Der Bösewicht der Staffel hat oft gar nichts Böses gesagt. Er wurde dazu geschnitten. Wer wissen will, wie Trash-TV funktioniert, sollte weniger auf die Kandidaten schauen und mehr auf die Leute, die nach Drehschluss anfangen zu arbeiten: die Editoren. Aus 250 Stunden Material pro Woche wird eine Folge – und in diesem Verhältnis liegt die ganze Macht.

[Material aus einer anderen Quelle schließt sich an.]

Reaction sequence 4
Step 1: alpha-D-Glucose <=> alpha-D-Glucose 6-phosphate. ATP + alpha-D-Glucose <=> ADP + alpha-D-Glucose 6-phosphate (R01786, EC 2.7.1.2). Catalysed by glucokinase: DESME_06840.
Step 2: alpha-D-Glucose 6-phosphate <=> D-Fructose 6-phosphate (R13199, EC 5.3.1.9). Catalysed by glucose-6-phosphate isomerase: pgi (DESME_06835), DESME_14240.
Step 3: D-Fructose 6-phosphate <=> D-Fructose 1,6-bisphosphate. ATP + D-Fructose 6-phosphate <=> ADP + D-Fructose 1,6-bisphosphate (R00756, EC 2.7.1.11). Catalysed by 6-phosphofructokinase 1: DESME_06530; ATP-dependent phosphofructokinase / diphosphate-dependent phosphofructokinase: DESME_04580.
Step 4: D-Fructose 1,6-bisphosphate <=> Glycerone phosphate + D-Glyceraldehyde 3-phosphate (R01068, EC 4.1.2.13). Catalysed by fructose-bisphosphate aldolase, class II: DESME_15575.
Step 5: Glycerone phosphate <=> D-Glyceraldehyde 3-phosphate. D-Glyceraldehyde 3-phosphate <=> Glycerone phosphate (R01015, EC 5.3.1.1). Catalysed by triosephosphate isomerase (TIM): tpiA (DESME_15170).
Step 6: D-Glyceraldehyde 3-phosphate <=> 3-Phospho-D-glyceroyl phosphate. D-Glyceraldehyde 3-phosphate + Orthophosphate + NAD+ <=> 3-Phospho-D-glyceroyl phosphate + NADH + H+ (R01061, EC 1.2.1.12). Catalysed by glyceraldehyde 3-phosphate dehydrogenase (phosphorylating): gapA (DESME_07420), gapA (DESME_07550).
Step 7: 3-Phospho-D-glyceroyl phosphate <=> 3-Phospho-D-glycerate. ATP + 3-Phospho-D-glycerate <=> ADP + 3-Phospho-D-glyceroyl phosphate (R01512, EC 2.7.2.3). Catalysed by phosphoglycerate kinase: pgk (DESME_15175).
Step 8: 3-Phospho-D-glycerate <=> 2-Phospho-D-glycerate. 2-Phospho-D-glycerate <=> 3-Phospho-D-glycerate (R01518, EC 5.4.2.12). Catalysed by 2,3-bisphosphoglycerate-independent phosphoglycerate mutase: DESME_15165.
Step 9: 2-Phospho-D-glycerate <=> Phosphoenolpyruvate. 2-Phospho-D-glycerate <=> Phosphoenolpyruvate + H2O (R00658, EC 4.2.1.11). Catalysed by enolase 1/2/3: eno (DESME_15160).
Step 10: Phosphoenolpyruvate <=> Pyruvate. ATP + Pyruvate <=> ADP + Phosphoenolpyruvate (R00200, EC 2.7.1.40). Catalysed by pyruvate kinase: DESME_07555.

Reaction sequence 5
Step 1: Chorismate <=> Isochorismate (R01717, EC 5.4.4.2). Catalysed by menaquinone-specific isochorismate synthase: DESME_13430.
Step 2: Isochorismate <=> 2-Succinyl-5-enolpyruvyl-6-hydroxy-3-cyclohexene-1-carboxylate. Isochorismate + 2-Oxoglutarate <=> 2-Succinyl-5-enolpyruvyl-6-hydroxy-3-cyclohexene-1-carboxylate + CO2 (R08165, EC 2.2.1.9). Catalysed by 2-succinyl-5-enolpyruvyl-6-hydroxy-3-cyclohexene-1-carboxylate synthase: DESME_13425.
Step 3: 2-Succinyl-5-enolpyruvyl-6-hydroxy-3-cyclohexene-1-carboxylate <=> (1R,6R)-6-Hydroxy-2-succinylcyclohexa-2,4-diene-1-carboxylate. 2-Succinyl-5-enolpyruvyl-6-hydroxy-3-cyclohexene-1-carboxylate <=> (1R,6R)-6-Hydroxy-2-succinylcyclohexa-2,4-diene-1-carboxylate + Pyruvate (R08166, EC 4.2.99.20). Catalysed by 2-succinyl-6-hydroxy-2,4-cyclohexadiene-1-carboxylate synthase: DESME_13420.
Step 4: (1R,6R)-6-Hydroxy-2-succinylcyclohexa-2,4-diene-1-carboxylate <=> 2-Succinylbenzoate. 2-Succinylbenzoate + H2O <=> (1R,6R)-6-Hydroxy-2-succinylcyclohexa-2,4-diene-1-carboxylate (R04031, EC 4.2.1.113). Catalysed by o-succinylbenzoate synthase: DESME_13405.
Step 5: 2-Succinylbenzoate <=> 2-Succinylbenzoyl-CoA. ATP + 2-Succinylbenzoate + CoA <=> AMP + Diphosphate + 2-Succinylbenzoyl-CoA (R04030, EC 6.2.1.26). Catalysed by o-succinylbenzoate---CoA ligase: DESME_13410.
Step 6: 2-Succinylbenzoyl-CoA <=> 1,4-Dihydroxy-2-naphthoyl-CoA. 2-Succinylbenzoyl-CoA <=> 1,4-Dihydroxy-2-naphthoyl-CoA + H2O (R07263, EC 4.1.3.36). Catalysed by naphthoate synthase: DESME_13415.
Step 7: 1,4-Dihydroxy-2-naphthoyl-CoA <=> 1,4-Dihydroxy-2-naphthoate. 1,4-Dihydroxy-2-naphthoyl-CoA + H2O <=> 1,4-Dihydroxy-2-naphthoate + CoA (R07262, EC 3.1.2.28). Catalysed by 1,4-dihydroxy-2-naphthoyl-CoA hydrolase: DESME_13400.
Step 8: 1,4-Dihydroxy-2-naphthoate + all-trans-Polyprenyl diphosphate <=> Demethylmenaquinol. all-trans-Polyprenyl diphosphate + 1,4-Dihydroxy-2-naphthoate <=> Demethylmenaquinol + Diphosphate + CO2 (R10757, EC 2.5.1.74). Catalysed by 1,4-dihydroxy-2-naphthoate polyprenyltransferase: DESME_05385.
Step 9: Demethylmenaquinol <=> Menaquinol. Demethylmenaquinol + S-Adenosyl-L-methionine <=> Menaquinol + S-Adenosyl-L-homocysteine (R09736, EC 2.1.1.163). Catalysed by demethylmenaquinone methyltransferase / 2-methoxy-6-polyprenyl-1,4-benzoquinol methylase: DESME_06175.

Reaction sequence 6
Step 1: L-Aspartate <=> 4-Phospho-L-aspartate. ATP + L-Aspartate <=> ADP + 4-Phospho-L-aspartate (R00480, EC 2.7.2.4). Catalysed by aspartate kinase: DESME_08455, DESME_11185.
Step 2: 4-Phospho-L-aspartate <=> L-Aspartate 4-semialdehyde. L-Aspartate 4-semialdehyde + Orthophosphate + NADP+ <=> 4-Phospho-L-aspartate + NADPH + H+ (R02291, EC 1.2.1.11). Catalysed by aspartate-semialdehyde dehydrogenase: DESME_11190.
Step 3: L-Aspartate 4-semialdehyde <=> (2S,4S)-4-Hydroxy-2,3,4,5-tetrahydrodipicolinate. L-Aspartate 4-semialdehyde + Pyruvate <=> (2S,4S)-4-Hydroxy-2,3,4,5-tetrahydrodipicolinate + H2O (R10147, EC 4.3.3.7). Catalysed by 4-hydroxy-tetrahydrodipicolinate synthase: DESME_11180.
Step 4: (2S,4S)-4-Hydroxy-2,3,4,5-tetrahydrodipicolinate <=> 2,3,4,5-Tetrahydrodipicolinate. 2,3,4,5-Tetrahydrodipicolinate + NAD+ + H2O <=> (2S,4S)-4-Hydroxy-2,3,4,5-tetrahydrodipicolinate + NADH + H+ (R04198, EC 1.17.1.8). Catalysed by 4-hydroxy-tetrahydrodipicolinate reductase: DESME_11205. Alternatively: 2,3,4,5-Tetrahydrodipicolinate + NADP+ + H2O <=> (2S,4S)-4-Hydroxy-2,3,4,5-tetrahydrodipicolinate + NADPH + H+ (R04199, EC 1.17.1.8). Catalysed by 4-hydroxy-tetrahydrodipicolinate reductase: DESME_11205.
Step 5: 2,3,4,5-Tetrahydrodipicolinate <=> LL-2,6-Diaminoheptanedioate. LL-2,6-Diaminoheptanedioate + 2-Oxoglutarate <=> 2,3,4,5-Tetrahydrodipicolinate + L-Glutamate + H2O (R07613, EC 2.6.1.83). Catalysed by LL-diaminopimelate aminotransferase: DESME_06000, DESME_14820.
Step 6: LL-2,6-Diaminoheptanedioate <=> meso-2,6-Diaminoheptanedioate (R02735, EC 5.1.1.7). Catalysed by diaminopimelate epimerase: DESME_12035.
Step 7: meso-2,6-Diaminoheptanedioate <=> L-Lysine. meso-2,6-Diaminoheptanedioate <=> L-Lysine + CO2 (R00451, EC 4.1.1.20). Catalysed by diaminopimelate decarboxylase: DESME_15655.

Reaction sequence 7
Step 1: Oxaloacetate <=> Phosphoenolpyruvate. ATP + Oxaloacetate <=> ADP + Phosphoenolpyruvate + CO2 (R00341, EC 4.1.1.49). Catalysed by phosphoenolpyruvate carboxykinase (ATP): DESME_05055.
Step 2: Phosphoenolpyruvate <=> 2-Phospho-D-glycerate. Reaction R00658 (eno), as in step 9 of reaction sequence 4.
Step 3: 2-Phospho-D-glycerate <=> 3-Phospho-D-glycerate. Reaction R01518 (DESME_15165), as in step 8 of reaction sequence 4.
Step 4: 3-Phospho-D-glycerate <=> 3-Phospho-D-glyceroyl phosphate. Reaction R01512 (pgk), as in step 7 of reaction sequence 4.
Step 5: 3-Phospho-D-glyceroyl phosphate <=> D-Glyceraldehyde 3-phosphate. Reaction R01061 (gapA), as in step 6 of reaction sequence 4.
Step 6: D-Glyceraldehyde 3-phosphate <=> Glycerone phosphate. Reaction R01015 (tpiA), as in step 5 of reaction sequence 4.
Step 7: Glycerone phosphate + D-Glyceraldehyde 3-phosphate <=> D-Fructose 1,6-bisphosphate. Reaction R01068 (DESME_15575), as in step 4 of reaction sequence 4.
Step 8: D-Fructose 1,6-bisphosphate <=> D-Fructose 6-phosphate. D-Fructose 1,6-bisphosphate + H2O <=> D-Fructose 6-phosphate + Orthophosphate (R00762, EC 3.1.3.11). Catalysed by fructose-1,6-bisphosphatase II: glpX (DESME_15565).

Reaction sequence 8
Step 1: GTP <=> Formamidopyrimidine nucleoside triphosphate. GTP + H2O <=> Formamidopyrimidine nucleoside triphosphate (R00428, EC 3.5.4.16). Catalysed by GTP cyclohydrolase IA: DESME_06610.
Step 2: Formamidopyrimidine nucleoside triphosphate <=> 2,5-Diaminopyrimidine nucleoside triphosphate. Formamidopyrimidine nucleoside triphosphate + H2O <=> 2,5-Diaminopyrimidine nucleoside triphosphate + Formate (R05046, EC 3.5.4.16). Catalysed by GTP cyclohydrolase IA: DESME_06610.
Step 3: 2,5-Diaminopyrimidine nucleoside triphosphate <=> 2,5-Diamino-6-(5'-triphosphoryl-3',4'-trihydroxy-2'-oxopentyl)-amino-4-oxopyrimidine (R05048, EC 3.5.4.16). Catalysed by GTP cyclohydrolase IA: DESME_06610.
Step 4: 2,5-Diamino-6-(5'-triphosphoryl-3',4'-trihydroxy-2'-oxopentyl)-amino-4-oxopyrimidine <=> 7,8-Dihydroneopterin 3'-triphosphate. 7,8-Dihydroneopterin 3'-triphosphate + H2O <=> 2,5-Diamino-6-(5'-triphosphoryl-3',4'-trihydroxy-2'-oxopentyl)-amino-4-oxopyrimidine (R04639, EC 3.5.4.16). Catalysed by GTP cyclohydrolase IA: DESME_06610.
Step 5: 7,8-Dihydroneopterin 3'-triphosphate <=> 6-Carboxy-5,6,7,8-tetrahydropterin. 7,8-Dihydroneopterin 3'-triphosphate + H2O <=> 6-Carboxy-5,6,7,8-tetrahydropterin + Acetaldehyde + Triphosphate (R09959, EC 4.1.2.50). Catalysed by 6-pyruvoyltetrahydropterin/6-carboxytetrahydropterin synthase: DESME_14940.
Step 6: 6-Carboxy-5,6,7,8-tetrahydropterin <=> 7-Carboxy-7-carbaguanine. 6-Carboxy-5,6,7,8-tetrahydropterin <=> 7-Carboxy-7-carbaguanine + Ammonia (R10002, EC 4.3.99.3). Catalysed by 7-carboxy-7-deazaguanine synthase: DESME_14935.
Step 7: 7-Carboxy-7-carbaguanine <=> 7-Cyano-7-carbaguanine. 2 ATP + Ammonia + 7-Carboxy-7-carbaguanine <=> 2 AMP + 2 Diphosphate + 7-Cyano-7-carbaguanine (R09978, EC 6.3.4.20). Catalysed by 7-cyano-7-deazaguanine synthase: DESME_06850.
Step 8: 7-Cyano-7-carbaguanine <=> 7-Aminomethyl-7-carbaguanine. 7-Aminomethyl-7-carbaguanine + 2 NADP+ <=> 7-Cyano-7-carbaguanine + 2 NADPH + 2 H+ (R07605, EC 1.7.1.13). Catalysed by 7-cyano-7-deazaguanine reductase: DESME_07780.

Das bekannteste Werkzeug heißt Frankenbiting: Aus einzelnen Wortfetzen verschiedener Aufnahmen wird ein neuer Satz zusammengesetzt, den so nie jemand gesprochen hat. Ein „Ich mag …“ von Montag, ein „… sie einfach nicht“ von Donnerstag – fertig ist die Feindschaft. Verräterisch sind die Schnitte, in denen der Mund nicht zu sehen ist: Kommentar aus dem Off, Reaktionsbild von irgendwann. Genau hier näht der Schnitt sein Monster zusammen.
Zweite Zutat ist das Einzelinterview, im Fachjargon der unsichtbare Motor jeder Doku-Soap. Was im Container passiert, ist Rohmaterial; was im Interviewstuhl gesagt wird, ist die Erzählstimme, die dem Chaos nachträglich einen Sinn gibt. Kein Zufall, dass jede Zuspitzung von genau so einem Statement eingerahmt wird – die Deutung liefert der Sender gleich mit.
Dazu kommt die Grammatik der Spannung: der harte Cliffhanger vor der Werbung, die dräuende Musik unter einem harmlosen Blick, der Schnitt-Gegenschnitt, der zwei Menschen in einen Streit stellt, die vielleicht in getrennten Räumen waren. Nichts davon ist gelogen im engen Sinn – und trotzdem ist die Wahrheit, die entsteht, eine Erfindung des Schnittplatzes.
Trashticker-Einschätzung: Wer Frankenbiting kennt, guckt nicht schlechter Trash – er guckt schlauer. Der Reiz liegt gerade darin, das Handwerk zu erkennen und trotzdem mitzufiebern. Reality-TV ist kein Fenster in echte Menschen, sondern ein hochgebautes Erzählformat, das so tut. Und das ehrlichste Kompliment an ein gutes Schnitt-Team ist, dass man den Bösewicht hasst, obwohl man weiß, dass er erst in der Postproduktion geboren wurde.